_ABOUT THIS EXERCISE_. On the basis of the records below, report how many lines contain the word "metabolic". Nothing else should be given.

_RECORDS SHOWN_.

One subsystem of Path2Models BMID000000141936, a genome-scale metabolic model of Propionibacterium acnes TypeIA2 P.acn33: 18 reactions and 19 genes.
The model assigns no subsystems; reactions are grouped by the KEGG pathway of their KEGG reaction. Arrows are two-way because the pipeline did not curate directions.

- H(+) + 2 pyruvate <-> CO(2) + 2-acetyllactate in the intracellular. pyruvate:pyruvate acetaldehydetransferase (decarboxylating) (EC 2.2.1.6, 4.1.3.18), encoded by TIA2EST2_06760 or MetaCyc_GJX4_1454_MONOMER.
- H(+) + 2-acetyllactate + NADPH <-> NADP(+) + 2,3-dihydroxy-3-methylbutanoate in the intracellular. 2,3-Dihydroxy-3-methylbutanoate:NADP+ oxidoreductase (isomerizing) (EC 1.1.1.86), encoded by TIA2EST2_06755 or MetaCyc_GJX4_1345_MONOMER.
- 2,3-dihydroxy-3-methylbutanoate <-> H2O + 3-methyl-2-oxobutanoate in the intracellular. 2,3-Dihydroxy-3-methylbutanoate hydro-lyase (EC 4.2.1.9), no gene assigned.
- 3-methyl-2-oxobutanoate + L-glutamate <-> L-valine zwitterion + 2-oxoglutarate in the intracellular. L-Valine:2-oxoglutarate aminotransferase (EC 2.6.1.42, 2.6.1.6), encoded by TIA2EST2_06735 or MetaCyc_GJX4_1341_MONOMER.
- (6R)-5,10-methylenetetrahydrofolate + H2O + 3-methyl-2-oxobutanoate <-> (6S)-5,6,7,8-tetrahydrofolate + 2-dehydropantoate in the intracellular. 5,10-Methylenetetrahydrofolate:3-methyl-2-oxobutanoate hydroxymethyltransferase (EC 2.1.2.11), no gene assigned.
- H(+) + NADPH + 2-dehydropantoate <-> NADP(+) + (R)-pantoate in the intracellular. (R)-Pantoate:NADP+ 2-oxidoreductase (EC 1.1.1.169), encoded by TIA2EST2_04810 or MetaCyc_GJX4_951_MONOMER.
- H(+) + diphosphate(3-) + AMP + (R)-pantothenate <-> beta-alanine zwitterion + ATP + (R)-pantoate in the intracellular. (R)-Pantoate:beta-alanine ligase (AMP-forming) (EC 6.3.2.1), no gene assigned.
- H(+) + N-[(R)-4-phosphonatopantothenoyl]-L-cysteinate <-> CO(2) + D-pantetheine 4'-phosphate in the intracellular. N-[(R)-4'-Phosphopantothenoyl]-L-cysteine carboxy-lyase (EC 4.1.1.36), encoded by TIA2EST2_05840 or MetaCyc_GJX4_1158_MONOMER.
- H(+) + D-pantetheine 4'-phosphate + ADP <-> pantetheine + ATP in the intracellular. ATP:pantothenate 4'-phosphotransferase (EC 2.7.1.33, 2.7.1.34), encoded by TIA2EST2_08755.
- H(+) + ATP + D-pantetheine 4'-phosphate <-> diphosphate(3-) + 3'-dephospho-CoA(2-) in the intracellular. ATP:pantetheine-4'-phosphate adenylyltransferase (EC 2.7.7.3), encoded by TIA2EST2_07250 or MetaCyc_GJX4_1448_MONOMER.
- H(+) + CoA + ADP <-> ATP + 3'-dephospho-CoA(2-) in the intracellular. ATP:dephospho-CoA 3'-phosphotransferase (EC 2.7.1.24), encoded by TIA2EST2_03890 or MetaCyc_GJX4_769_MONOMER.
- H2O + 3'-dephospho-CoA(2-) <-> 2 H(+) + AMP + D-pantetheine 4'-phosphate in the intracellular. Dephospho-CoA nucleotidohydrolase (EC 3.6.1.9), encoded by TIA2EST2_07250.
- H2O + holo-[acyl-carrier protein] <-> apo-[acyl-carrier protein] + D-pantetheine 4'-phosphate in the intracellular. [Acyl-carrier-protein] 4'-pantetheine-phosphohydrolase (EC 3.1.4.14), no gene assigned.
- CoA + apo-[acyl-carrier protein] <-> adenosine 3',5'-bisphosphate + holo-[acyl-carrier protein] in the intracellular. CoA:apo-[acyl-carrier-protein] pantetheinephosphotransferase (EC 2.7.8.-, 2.7.8.7), encoded by TIA2EST2_08730 or TIA2EST2_06340 or MetaCyc_GJX4_1740_MONOMER.
- H(+) + diphosphate(3-) + AMP + N-[(R)-4-phosphonatopantothenoyl]-L-cysteinate <-> ATP + (R)-4'-phosphopantothenate + L-cysteine zwitterion in the intracellular. (R)-4'-Phosphopantothenate:L-cysteine ligase (EC 6.3.2.5), encoded by TIA2EST2_05840.
- (R)-4'-phosphopantothenate + L-cysteine zwitterion + CTP(3-) <-> H(+) + diphosphate(3-) + CMP + N-[(R)-4-phosphonatopantothenoyl]-L-cysteinate in the intracellular. (R)-4'-Phosphopantothenate:L-cysteine ligase (EC 6.3.2.5), encoded by TIA2EST2_05840 or MetaCyc_GJX4_1158_MONOMER.
- H(+) + N-[(R)-4-phosphonatopantothenoyl]-L-cysteinate + ADP <-> ATP + N-[(R)-pantothenoyl]-L-cysteinate in the intracellular. ATP:pantothenate 4'-phosphotransferase (EC 2.7.1.33), encoded by TIA2EST2_08755.
- H(+) + (R)-4'-phosphopantothenate + ADP <-> ATP + (R)-pantothenate in the intracellular. ATP:pantothenate 4'-phosphotransferase (EC 2.7.1.33), encoded by TIA2EST2_08755 or MetaCyc_GJX4_1745_MONOMER.

Genes: TIA2EST2_06735, MetaCyc_GJX4_1341_MONOMER, TIA2EST2_06760, MetaCyc_GJX4_1454_MONOMER, TIA2EST2_03890, MetaCyc_GJX4_769_MONOMER, TIA2EST2_08730, TIA2EST2_06340, MetaCyc_GJX4_1740_MONOMER, TIA2EST2_08755, TIA2EST2_05840, MetaCyc_GJX4_1158_MONOMER, MetaCyc_GJX4_1745_MONOMER, TIA2EST2_04810, MetaCyc_GJX4_951_MONOMER, TIA2EST2_06755, MetaCyc_GJX4_1345_MONOMER, TIA2EST2_07250, MetaCyc_GJX4_1448_MONOMER

Subsystem: Pantothenate and CoA biosynthesis
ROS detoxification in Enterococcus faecalis B2202
Subsystem of AGORA2 Enterococcus faecalis B2202, a genome-scale metabolic model of Enterococcus faecalis B2202, version 2.01. It holds 3 reactions and 3 genes.

1. Superoxide Dismutase, EC 1.15.1.1
   2 H+ + 2 superoxide => Hydrogen peroxide + O2  (cytosol)
   Genes: SOA_RS07015

2. hydrogen peroxide reductase (thioredoxin), EC 1.11.1.7
   Hydrogen peroxide + Reduced thioredoxin => 2 H2O + Oxidized thioredoxin  (cytosol)
   Genes: SOA_RS11685

3. Hydrogen-Peroxide:Hydrogen-Peroxide Oxidoreductase Ec:1.11.1.6
   2 Hydrogen peroxide => 2 H2O + O2  (cytosol)
   Genes: SOA_RS12600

_OUTPUT FOR THIS TASK_. 2